There, White avoided security by climbing in through a basement window. At Moscone’s office, he asked a secretary whether he could see the mayor. Moscone buzzed him in. Shots rang out. As White rushed out of Moscone’s office and toward Milk’s, Feinstein spotted him.
“I was looking for Dan and he whipped by, and I said, ‘Dan!’ and he said ‘In a minute,’ Feinstein recounted at a Town Hall Los Angeles meeting years later. “And I heard the door slam. I heard the shots. I smelled the cordite. I went out of my office, Dan rushed right by me, and I walked into Harvey’s office.”
Feinstein tried to find his pulse. Instead, she found a bullet hole.
Soon after, Feinstein stood in a corridor at the top of three marble steps. Looking stricken but calm, she spoke briefly, words that would one day introduce her to California voters.
“As president of the Board of Supervisors,” she said, “it is my duty to inform you that both Mayor Moscone and Supervisor Harvey Milk have been shot and killed.”
She insisted on holding a scheduled supervisors’ meeting so that San Franciscans would know their government was not in disarray. Milk’s seat was empty. So was White’s. After a few words and a silent prayer, Feinstein rapped her gavel and left.
Moments before, White had walked into a police station and surrendered.
That night, tens of thousands, their lighted candles held high, marched to City Hall in a passionate tribute to Milk. Joan Baez sang “Amazing Grace,” and Feinstein spoke. Two days later, the sky heavy with clouds, she took the microphone again on the City Hall steps and led San Francisco in a ceremony eulogizing its slain leaders.
Those days defined Feinstein. Before then, California political analyst Sherry Bebitch Jeffe said, “you didn’t see a woman take control the way she did, in an executive position. She didn’t dissolve in tears and scream and yell. She was in control. That added a lot to her ability to win when she did.”
The Board of Supervisors chose Feinstein as the city’s first female mayor. She would serve the rest of Moscone’s term.
Five months after the slayings, White went on trial. His attorney acknowledged that White had shot Moscone and Milk, but said he suffered from depression and could not have acted with premeditation, as required for a murder conviction.
A defense psychiatrist said White’s depression included bingeing on sugary foods. Jurors bought the argument, which became known as “the Twinkie defense,” and convicted White of voluntary manslaughter.

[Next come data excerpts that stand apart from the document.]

One subsystem of Lactobacillus salivarius SMXD51 (Tjmoutinho/Lactobacillus), a genome-scale metabolic model of Ligilactobacillus salivarius SMXD51: 6 reactions and 7 genes.
The model file names no subsystems; reactions are grouped by the subsystem or pathway that their identifiers have in BiGG, VMH, KEGG or MetaCyc.

1. D-xylose aldose-ketose-isomerase, EC 5.3.1.5
   Xylose <-> D-Lyxulose  (cytosol)
   Genes: 1108963_._3_._peg_._1456

2. UTP:alpha-D-glucose-1-phosphate uridylyltransferase, EC 2.7.7.9
   UTP + Glucose-1-phosphate <-> PPi + UDP-glucose  (cytosol)
   Genes: 1108963_._3_._peg_._497

3. L-ribulose-5-phosphate 3-epimerase, EC 5.-.-.-, 5.1.3.1, 5.1.3.22
   L-ribulose-5-phosphate <-> L-Xylulose 5-phosphate  (cytosol)
   Genes: 1108963_._3_._peg_._1250 or 1108963_._3_._peg_._510

4. L-Arabitol:NADP+ 1-oxidoreductase, EC 1.1.1.21
   NADP + L-Lyxitol <-> NADPH + H+ + L-Arabinose  (cytosol)
   Genes: 1108963_._3_._peg_._46

5. L-Arabinose aldose-ketose-isomerase, EC 5.3.1.4
   L-Arabinose <-> L-Ribulose  (cytosol)
   Genes: 1108963_._3_._peg_._1131

6. L-xylulose 1-phosphate glycolaldehyde-lyase (glycerone-phosphate-forming), EC 4.1.2.19
   L-Xylulose 1-phosphate <-> Glycerone-phosphate + Glycolaldehyde  (cytosol)
   Genes: 1108963_._3_._peg_._1244

Genes: 1108963_._3_._peg_._1131, 1108963_._3_._peg_._1456, 1108963_._3_._peg_._497, 1108963_._3_._peg_._1250, 1108963_._3_._peg_._510, 1108963_._3_._peg_._46, 1108963_._3_._peg_._1244

Subsystem: Pentose and glucuronate interconversions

He would serve less than five years in prison, and in 1985 would kill himself.
Anger at the jury’s lenience swept through San Francisco, especially its gay community. Feinstein condemned the verdict and urged the city to stay calm. Then she went home. It was a critical mistake.
Thousands of protesters stormed City Hall. They threw rocks, trash cans, newspaper racks, parking meters and street signs. Police in riot gear stood their ground, but Chief Charles Gain ordered them not to scatter the crowd. That would cause injuries, Gain believed, and spread the violence.
Feinstein returned to City Hall during the protest. Outside her second-floor office balcony, she heard glass break and people chant, “Kill Dan White.” She stayed inside and deferred to police. Finally, officers dispersed the crowd and took revenge, taunting gay protesters, beating news reporters and bystanders, and forcing their way into a gay bar, where they clubbed patrons.
During the hours of chaos, 65 police officers and dozens of civilians were injured, and $400,000 worth of property was destroyed, including 14 police cars. The riot came to be called White Night. When Feinstein later vacillated over whether to fire the police chief, any early goodwill she enjoyed as mayor evaporated.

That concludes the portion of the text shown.